Desesperados para desviar a revolta pública causada pela inação da polícia, as facções rivais lideradas por Wickremesinghe, Sirisena e Rajapakse estão todas acusando umas às outras. Entretanto, nenhuma das questões óbvias foram respondidas: Como um grupo pequeno e quase desconhecido, previamente conhecido apenas por desfigurar estátuas budistas, obtém os recursos e habilidades necessárias para organizar um ataque sofisticado e coordenado envolvendo homens-bomba, que precisaria de meses de preparação?

Além disso, como foi que a polícia, os militares e os serviços de inteligência, constituídos ao longo de décadas de guerra civil, não fizeram nada, mesmo depois de um alerta de agências de inteligência ter identificado os prováveis autores? O establishment político de Colombo e o aparato de segurança estão intimamente conectados ao chauvinismo budista cingalês e possuem fortes ligações com grupos extremistas budistas, que, no passado, atacaram cristãos e muçulmanos e seus locais de adoração.
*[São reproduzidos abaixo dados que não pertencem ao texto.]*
Left side:
- glycodeoxycholate (inside): CHEBI:82982; formula C26H42NO5, charge -1; SMILES C[C@H](CCC(=O)NCC(=O)[O-])[C@H]1CC[C@H]2[C@@H]3CC[C@@H]4C[C@H](O)CC[C@]4(C)[C@H]3C[C@H](O)[C@]12C
- glutathione [glutathionate(1−)] (inside): CHEBI:57925; formula C10H16N3O6S, charge -1; SMILES [NH3+][C@@H](CCC(=O)N[C@@H](CS)C(=O)NCC(=O)[O-])C(=O)[O-]
- ATP [ATP(4−)]: CHEBI:30616; formula C10H12N5O13P3, charge -4; SMILES Nc1ncnc2c1ncn2[C@@H]1O[C@H](COP(=O)([O-])OP(=O)([O-])OP(=O)([O-])[O-])[C@@H](O)[C@H]1O
- H2O [water]: CHEBI:15377; formula H2O, charge 0; SMILES O
Right side:
- glycodeoxycholate (outside): CHEBI:82982; formula C26H42NO5, charge -1; SMILES C[C@H](CCC(=O)NCC(=O)[O-])[C@H]1CC[C@H]2[C@@H]3CC[C@@H]4C[C@H](O)CC[C@]4(C)[C@H]3C[C@H](O)[C@]12C
- glutathione [glutathionate(1−)] (outside): CHEBI:57925; formula C10H16N3O6S, charge -1; SMILES [NH3+][C@@H](CCC(=O)N[C@@H](CS)C(=O)NCC(=O)[O-])C(=O)[O-]
- ADP [ADP(3−)]: CHEBI:456216; formula C10H12N5O10P2, charge -3; SMILES Nc1ncnc2c1ncn2[C@@H]1O[C@H](COP(=O)([O-])OP(=O)([O-])[O-])[C@@H](O)[C@H]1O
- phosphate [hydrogenphosphate]: CHEBI:43474; formula HO4P, charge -2; SMILES O=P([O-])([O-])O
- H(+) [hydron]: CHEBI:15378; formula H, charge 1; SMILES [H+]
Reaction SMILES (left to right): [H][C@]12CC[C@]3([H])[C@]([H])(C[C@H](O)[C@@]4(C)[C@@]3([H])CC[C@]4([H])[C@H](C)CCC(=O)NCC(=O)[O-])[C@@]1(C)CC[C@@H](O)C2.[NH3+][C@@H](CCC(=O)N[C@@H](CS)C(=O)NCC(=O)[O-])C(=O)[O-].NC1=NC=NC2=C1N=CN2[C@@H]1O[C@H](COP(=O)([O-])OP(=O)([O-])OP(=O)([O-])[O-])[C@@H](O)[C@H]1O.[H]O[H]>>[H][C@]12CC[C@]3([H])[C@]([H])(C[C@H](O)[C@@]4(C)[C@@]3([H])CC[C@]4([H])[C@H](C)CCC(=O)NCC(=O)[O-])[C@@]1(C)CC[C@@H](O)C2.[NH3+][C@@H](CCC(=O)N[C@@H](CS)C(=O)NCC(=O)[O-])C(=O)[O-].NC1=NC=NC2=C1N=CN2[C@@H]1O[C@H](COP(=O)([O-])OP(=O)([O-])[O-])[C@@H](O)[C@H]1O.O=P([O-])([O-])O.[H+]
Status: approved, transport across a membrane, chemically balanced.

Enzymes curated in Swiss-Prot (4 proteins, 4 organisms):
- Homo sapiens (Human): ABCC4, ATP-binding cassette sub-family C member 4 (O15439; physiological direction left-to-right; experimental; PMID:16282361)
- Bos taurus (Bovine): ABCC4, ATP-binding cassette sub-family C member 4 (A0AAA9T569; by similarity)
- Mus musculus (Mouse): Abcc4, ATP-binding cassette sub-family C member 4 (E9Q236; physiological direction left-to-right; by similarity)
- Rattus norvegicus (Rat): Abcc4, ATP-binding cassette subfamily C member 4 (F1M3J4; physiological direction left-to-right; by similarity)

Literature: PMID:16282361

These participants make up RHEA:66380: glycodeoxycholate(in) + glutathione(in) + ATP + H2O = glycodeoxycholate(out) + glutathione(out) + ADP + phosphate + H(+)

Apesar de ministros do governo culparem uma sinistra “rede internacional”, não se pode descartar que os culpados sejam do próprio Sri Lanka. Poderia uma das facções do aparato militar e policial ter fingido não saber do ataque, ou mesmo manipulado os homens-bombas para levar adiante seus próprios objetivos políticos? Isso é certamente possível, dada a longa história de truques sujos e crimes cometidos pelas forças de segurança durante a longa guerra civil na ilha.

Em um comentário particularmente revelador para a BBC, o ministro de telecomunicações, Harin Fernando, disse: “Existem tantas maneiras de olhar para isso, mas neste momento nossa maior prioridade é descobrir o que realmente levou esses oito, dez ou doze homens a realizarem esse ataque. Mas também não estamos descartando um golpe” (nossa ênfase).

Independentemente do que possa estar ou não por trás dos ataques, todas as facções da elite dominante, apesar de suas intensas rivalidades, estão completamente unidas sobre uma questão fundamental: o intenso medo e hostilidade às lutas emergentes da classe trabalhadora.

A imposição de medidas de estado policial no Sri Lanka, incluindo, pela primeira vez, o bloqueio das redes sociais, é um componente da agenda antidemocrática sendo imposta ao redor do mundo. No mês passado, depois do ataque fascista contra mesquitas na Nova Zelândia, o governo do país censurou a internet e agora está expandindo o aparato repressivo do estado. Os ataques no Sri Lanka estão sendo explorados para criar novos precedentes, que também serão implementados em outros lugares na Ásia e internacionalmente.